TNF-alpha NF-kB signaling pathway
Rattus norvegicus pathway, WikiPathways WP457
This pathway was inferred from Homo sapiens pathway WP231(r28972)] with a 85% conversion rate.
Classified as: tumor necrosis factor mediated signaling pathway

TNF-alpha/NF-kB Signaling Pathway. This cancer signaling pathway is available at Cancer Cell Map and NetPath and is part of a collaborative project between the Computational Biology Center at Memorial Sloan-Kettering Cancer Center, PandeyLab at Johns Hopkins University and Institute of Bioinformatics. If you use this pathway, please cite the Cancer Cell Map and NetPath websites until the pathway is published.

Steps of the pathway:
- Trpc4ap -> Traf2
- Trpc4ap -> Tradd
- Trpc4ap is linked to Ptk2
- Traf2 is linked to TRAF1
- TRAF1 is linked to Birc2 (promoted by Tnfrsf1b)
- TRAF1 -> Flna
- TRAF1 -> PEG3
- TRAF1 -> Chuk:Ikbkb:Ikbkg complex
- TRAF1 -> Birc3
- TRAF1 -> Birc2
- Birc2 -> Traf2
- Birc2 -> Pias3
- Map3k3 is linked to Bag4
- Bag4 -> Gab1
- Map3k1 -> Ripk1
- Map3k1 -> Rpl4
- Map3k1 -> RPS13
- Map3k1 -> Cdc37
- Map3k1 -> Hsp90aa1
- Map3k1 -> Rpl30
- Map3k1 -> Hsp90ab1
- Map3k1 is linked to MAP3K7IP1 (Tab1)
- Map3k1 -> Fkbp5
- Ripk1 -> Traf3
- Ripk1 -> Tradd
- Ripk1 -> Ripk3
- Ripk1 -> Traf2
- Ripk1 -> TRAF1
- Ripk1 -> Ptk2
- Ripk1 -> Hsp90aa1
- Ripk1 -> Map3k3
- Ripk1 -> Ikbkg
- Ripk1 -> Zfand5
- Ripk1 -> Rnf216
- Tradd -> TRAF1
- Tradd -> Stat1
- Ripk3 -> Ripk1
- Ripk3 -> Traf2
- Ripk1 -> Ripk1
- Traf2 -> Alpl
- Traf2 -> Tnfrsf8
- Traf2 is linked to Fadd
- Traf2 -> Cav1 (promoted by Tnfrsf1b, Tradd)
- Traf2 -> Ripk1
- Traf2 -> Tifa
- Traf2 -> TAB3
- Traf2 -> Tank
- Traf2 -> Tbk1
- Traf2 -> Pkn1
- Traf2 -> Cyld
- Traf2 -> MAP3K7IP1 (Tab1)
- Traf2 -> Map3k7ip2 (Tab2)
- Traf2 -> Nr2c2
- Alpl -> Traf3
- TAB3 -> Traf6
- TAB3 -> Traf2 (promoted by Nr2c2)
- TAB3 -> Nr2c2
- Traf6 -> Psmb5
- Traf6 -> Psmc1
- Traf6 -> Psmc2
- Traf6 -> Psmc3
- Traf6 -> Psmd1
- Traf6 -> Psmd3
- Traf6 -> Psmd7
- Traf6 -> Psmd12
- Traf6 -> Psmd13
- Traf6 -> Kcnq1
- Traf6 -> Psmd6
- Nr2c2 -> TAB3
- Tank -> Traf3
- Tbk1 -> Tank
- Tbk1 -> TBKBP1
- Tbk1 -> Tbk1
- Tbk1 is linked to Tbk1
- Cyld -> Traf6
- Cyld -> Ikbkg
- Ikbkg -> Hsp90ab1
- Ikbkg -> Chuk
- Ikbkg -> TXLNA
- Ikbkg is linked to TNFAIP3
- Ikbkg -> TNFAIP3
- Ikbkg -> Nfkb1
- Chuk -> Cdc37
- Chuk -> Fkbp5
- Chuk -> Rela
- Fkbp5 -> Cdc37
- Fkbp5 -> Hsp90aa1
- Fkbp5 is linked to MAP3K7IP1 (Tab1)
- Fkbp5 -> Chuk
- MAP3K7IP1 (Tab1) is linked to Map3k14
- Map3k14 -> Alpl
- Map3k14 -> Traf3
- Map3k14 -> TRAF5
- Map3k14 -> Traf6
- Map3k14 -> Traf2
- Rela -> Nfkbib
- TNFAIP3 -> TRAF1
- TNFAIP3 -> Ripk1
- TNFAIP3 -> Ptpn11
- Map3k7ip2 (Tab2) -> Traf6
- Map3k7ip2 (Tab2) -> TAB3
- Map3k7ip2 (Tab2) is linked to Ube2i
- Nr2c2 -> Cul1
- Zfand5 -> Traf6
- Tbk1 -> Hsp90ab1
- Map3k8 is linked to Pebp1
- Cops3 -> Chuk
- Gsk3b -> Hsp90ab1
- Ikbkb is linked to Gsk3b
- Ikbkb -> Chuk
- Glg1 -> Nfkbib
- Ikbke -> KTN1
- Ikbke -> Cdc37
- Wdr68 (Dcaf7) -> Csnk2a2
- Nfkb2 -> Tnip2
- Nfkb2 -> Ddx3x
- Nfkb2 -> Unc5cl
- Crebbp -> Nfkbia
- Nfkb1 -> Nfkb1
- Nfkb1 is linked to Nfkb1
- Nfkb1 -> Rela
- Nfkb1 -> Nfkbia
- Rela is linked to Smarca4
- Nfkbia -> Rel
- Rel -> Rel (dashed line)
- RELB -> Rela
- Hdac2 -> Hdac1
- Hdac2 -> Rnf25
- Papola -> Nfkbib
- Akap8 -> RGD1561988 (Mcc)
- Akap8 -> Polr1c
- Bcl3 -> Kpna2
- Usp2 -> Nkiras2
- Actl6a -> POLR1D
- Actl6a -> Polr1a
- Ube2d2 -> Unc5cl
- Ube2d2 is linked to Ube2d2
- Nfkbiz is linked to Nfkbiz
- PPP1R13L -> Tnip2
- PPP1R13L -> LOC681193 (Polr2sl1)
- PPP1R13L -> Cd3eap (Polr1g)
- Tnfrsf1a -> Birc2:Traf2:Ripk1:Tradd complex
- Tnfrsf1a -> Trpc4ap
- Tnfrsf1a -> Traf2
- Tnfrsf1a -> Dap
- Tnfrsf1a -> Bag4
- Tnfrsf1a -> Nsmaf
- Tnfrsf1a -> Ptk2
- Tnfrsf1a -> Fancd2
- Tnfrsf1a -> Stat1
- Tnfrsf1a -> Ube2i
- Tnfrsf1b -> Traf2:Birc3:TRAF1 complex
- Tnfrsf1b -> Stat1
- Tnfrsf1b -> Fancd2
- Tnfrsf11a -> Traf6
- Tnfrsf11a -> Traf2
- Traf4 -> Rps6kb1
- Traf4 -> Traf4 (dashed line)
- Ripk2 -> TRAF1
- Cflar -> Fadd
- Cflar -> TRAF1
- Cflar -> Casp3
- Traip -> Traf2
- Traip -> TRAF1
- Traip -> Cyld
- Casp8 -> Ripk1
- Casp8 -> Ripk1:Traf2:Fadd:Tradd complex
- Casp8 -> TRAF1
- Casp8 -> Map3k14
- Gnb2l1 (Rack1) -> Nsmaf
- Cradd -> Ripk1
- Cradd -> Casp2
- Casp8ap2 -> Traf2
- Casp7 -> Tnfrsf1a
- Map3k3 -> Map2k5
- Prkcz is linked to Rnf216
- Prkaca is linked to Rnf216
- Nfkbie -> Rel
- Nfkbie -> Rela
- Nfkbie is linked to Nfkbie

Also drawn, without a connecting line: CASP10; Gene Symbol; Gene; Csnk2a1

Gene products (183): G3bp2, Nkiras1, Fbl, Nfkbib, Hsp90ab1, Rps6kb1, Elp1, Iqgap2, Rnf25, Casp2, Ikbke, Ktn1, Mcc, Relb, Kpna3, Ikbkg, Cav1, Glg1, Map3k1, Psmc1, Psmc3, Capn3, Map3k8, Commd1, Akt1, Csnk2b, Ywhae, Polr1c, Fbxw11, Pdcd2, Hsp90aa1, Gsk3b, Tnf, Cul1, Actl6a, Ripk1, Rela, Dcaf7, Psmd12, Tifa, Tnfrsf1b, Traf4, Cradd, Ppp2ca, Csnk2a1, Traf2, Kpna6, Nfkbiz, Rpl4, Nfkbia, Ube2i, Cops3, Cyld, Zfand5, HIST3H3, Birc2, Ywhah, Txlna, Traf6, Tab2, Psmd1, Ripk3, Psmd7, Traf3, Tnfrsf8, Nlrp4, Fadd, Btrc, Nfkb1, Tnfrsf1a, Mcm5, Map2k5, Nkiras2, Flna, Peg3, Hdac2, Polr1e, Tank, Ywhaz, Map3k14, Gtf2i, Fkbp5, Rps13, Rpl30, Traf5, Ccar2, Casp3, Ywhag, Ppp1r13l, Tbk1, Tnip1, Rpl8l1, Bag4, Nfkb2, Rps6ka5, Smarcb1, Rack1, Nfkbie, Map3k2, Tnip2, Mtif2, Rel, Chuk, Smarcc2, Akt2, Casp8ap2, Tnfrsf11a, Polr1d, Tnfaip3, Ywhab, Faf1, Smarce1, Pml, Cflar, Ripk2, Azi2, Casp8, Birc3, Traip, Usp2, Ikbkb, Cdc37, Dpf2, Hspb1, Tab3, Traf1, Tbkbp1, Smarca4, Unc5cl, Gab1, Hdac1, Psmd13, Pebp1, Fancd2, Pias3, Kcnq1, Map3k3, Prkaca, Crebbp, Psmc2, Polr1g, Src, Hdac6, Prkcz, Cdc34, Mcm7, Pkn1, Rnf216, Ube2d2, Smarcc1, Sumo1, Nsmaf, Rps11, Ptk2, Alpl, Tradd, Polr1a, Bcl3, Nr2c2, Bcl7a, Csnk2a2, Psmd3, Psmd6, Polr2sl1, Casp7, Rasal2, Polr1b, Usp11, Mark2, Akap8, Papola, Stat1, Kpna2, Ddx3x, Rpl6, Pfdn2, Dap, Lrpprc, Ptpn11, Ywhaq, Trpc4ap, Psmb5, Tab1

Diagram labels: Accession Number: NetPath 9; cellmap:9; Receptor; Ligand; Molecule in the pathway; Proteins in a complex interaction; Enzyme complex; Molecular association; (Protein-protein interaction); Reaction through unknown mechanisms/molecules; Autophosphorylation; Acetylation; Deacetylation; Glycosylation; Methylation; Demethylation; Palmitoylation; Phosphorylation; Sumoylation; Desumoylation; Ubiquitination; Activation; Inhibition; Recruitment; Control; Translocation; CY ->NU; Cytoplasm; Extracellular; Endosome; Endoplasmic reticulum; Golgi apparatus; Mitochondrion; Nucleus; Plasma membrane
★ ★ ★ ★ ★ ★ ★
Task directions: Each line above that contains the string "Nfkbie" should be copied.

Response:
- Nfkbie -> Rel
- Nfkbie -> Rela
- Nfkbie is linked to Nfkbie
Gene products (183): G3bp2, Nkiras1, Fbl, Nfkbib, Hsp90ab1, Rps6kb1, Elp1, Iqgap2, Rnf25, Casp2, Ikbke, Ktn1, Mcc, Relb, Kpna3, Ikbkg, Cav1, Glg1, Map3k1, Psmc1, Psmc3, Capn3, Map3k8, Commd1, Akt1, Csnk2b, Ywhae, Polr1c, Fbxw11, Pdcd2, Hsp90aa1, Gsk3b, Tnf, Cul1, Actl6a, Ripk1, Rela, Dcaf7, Psmd12, Tifa, Tnfrsf1b, Traf4, Cradd, Ppp2ca, Csnk2a1, Traf2, Kpna6, Nfkbiz, Rpl4, Nfkbia, Ube2i, Cops3, Cyld, Zfand5, HIST3H3, Birc2, Ywhah, Txlna, Traf6, Tab2, Psmd1, Ripk3, Psmd7, Traf3, Tnfrsf8, Nlrp4, Fadd, Btrc, Nfkb1, Tnfrsf1a, Mcm5, Map2k5, Nkiras2, Flna, Peg3, Hdac2, Polr1e, Tank, Ywhaz, Map3k14, Gtf2i, Fkbp5, Rps13, Rpl30, Traf5, Ccar2, Casp3, Ywhag, Ppp1r13l, Tbk1, Tnip1, Rpl8l1, Bag4, Nfkb2, Rps6ka5, Smarcb1, Rack1, Nfkbie, Map3k2, Tnip2, Mtif2, Rel, Chuk, Smarcc2, Akt2, Casp8ap2, Tnfrsf11a, Polr1d, Tnfaip3, Ywhab, Faf1, Smarce1, Pml, Cflar, Ripk2, Azi2, Casp8, Birc3, Traip, Usp2, Ikbkb, Cdc37, Dpf2, Hspb1, Tab3, Traf1, Tbkbp1, Smarca4, Unc5cl, Gab1, Hdac1, Psmd13, Pebp1, Fancd2, Pias3, Kcnq1, Map3k3, Prkaca, Crebbp, Psmc2, Polr1g, Src, Hdac6, Prkcz, Cdc34, Mcm7, Pkn1, Rnf216, Ube2d2, Smarcc1, Sumo1, Nsmaf, Rps11, Ptk2, Alpl, Tradd, Polr1a, Bcl3, Nr2c2, Bcl7a, Csnk2a2, Psmd3, Psmd6, Polr2sl1, Casp7, Rasal2, Polr1b, Usp11, Mark2, Akap8, Papola, Stat1, Kpna2, Ddx3x, Rpl6, Pfdn2, Dap, Lrpprc, Ptpn11, Ywhaq, Trpc4ap, Psmb5, Tab1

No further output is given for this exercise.